A new, leaner Rolls-Royce

The restructuring of the business with a far smaller footprint and leaner workforce has undoubtedly stopped the haemorrhaging of cash. I am also encouraged by the fact that defence and power systems now account for 60% of total revenues. Indeed, in 2021 power systems had a record order book. This is clear evidence that the business is beginning to pivot away from relying solely on EFH.

However, the really exciting parts of the business is its ‘new markets’ division. Composed of small modular reactors (SMR) and electrical, it estimates that these combined businesses could generate £5bn in revenue by 2030.

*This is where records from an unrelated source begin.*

Pathway: GMP biosynthesis
Organism: Marinomonas sp. (strain MWYL1)

Class: Purine metabolism

Sub-pathway: GMP from XMP (L-Gln route)
Step 1 of 1: GMP synthase [glutamine-hydrolyzing], gene guaA (Mmwyl1_4147), UniProt A6W2W4, EC 6.3.5.2
  XMP + L-glutamine + ATP + H2O = GMP + L-glutamate + AMP + diphosphate + 2 H(+) [RHEA:11680]
  Function: Catalyzes the synthesis of GMP from XMP.
  Evidence for the pathway: by sequence model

However, a great deal of uncertainty exists as to when these businesses will begin generating revenue for the group. Most of these technologies are still very much in their infancy. In this respect, it is acting more like a start-up than an established business as it attempts to paint a picture of the world of tomorrow for would-be investors.

In the more medium term, its most promising business is power systems. As the world transitions to a low-carbon economy, the shorter development cycles and established customer base provide a more concrete revenue estimate.

One of the key challenges the business faces is balancing investment in new markets while looking after existing business. After all, it needs revenues from its core business to fund all these new projects. However, it has one key competitive advantage and that is a decades-long record of innovation.

Despite the growing portfolio of opportunities, the investing world still pretty much sees Rolls-Royce as a manufacturer of aircraft engines that also maintains them. As long as that remains the case, its fortunes will continue to be tied to air travel demand. Therefore, I will not be investing yet, but it remains on my watchlist.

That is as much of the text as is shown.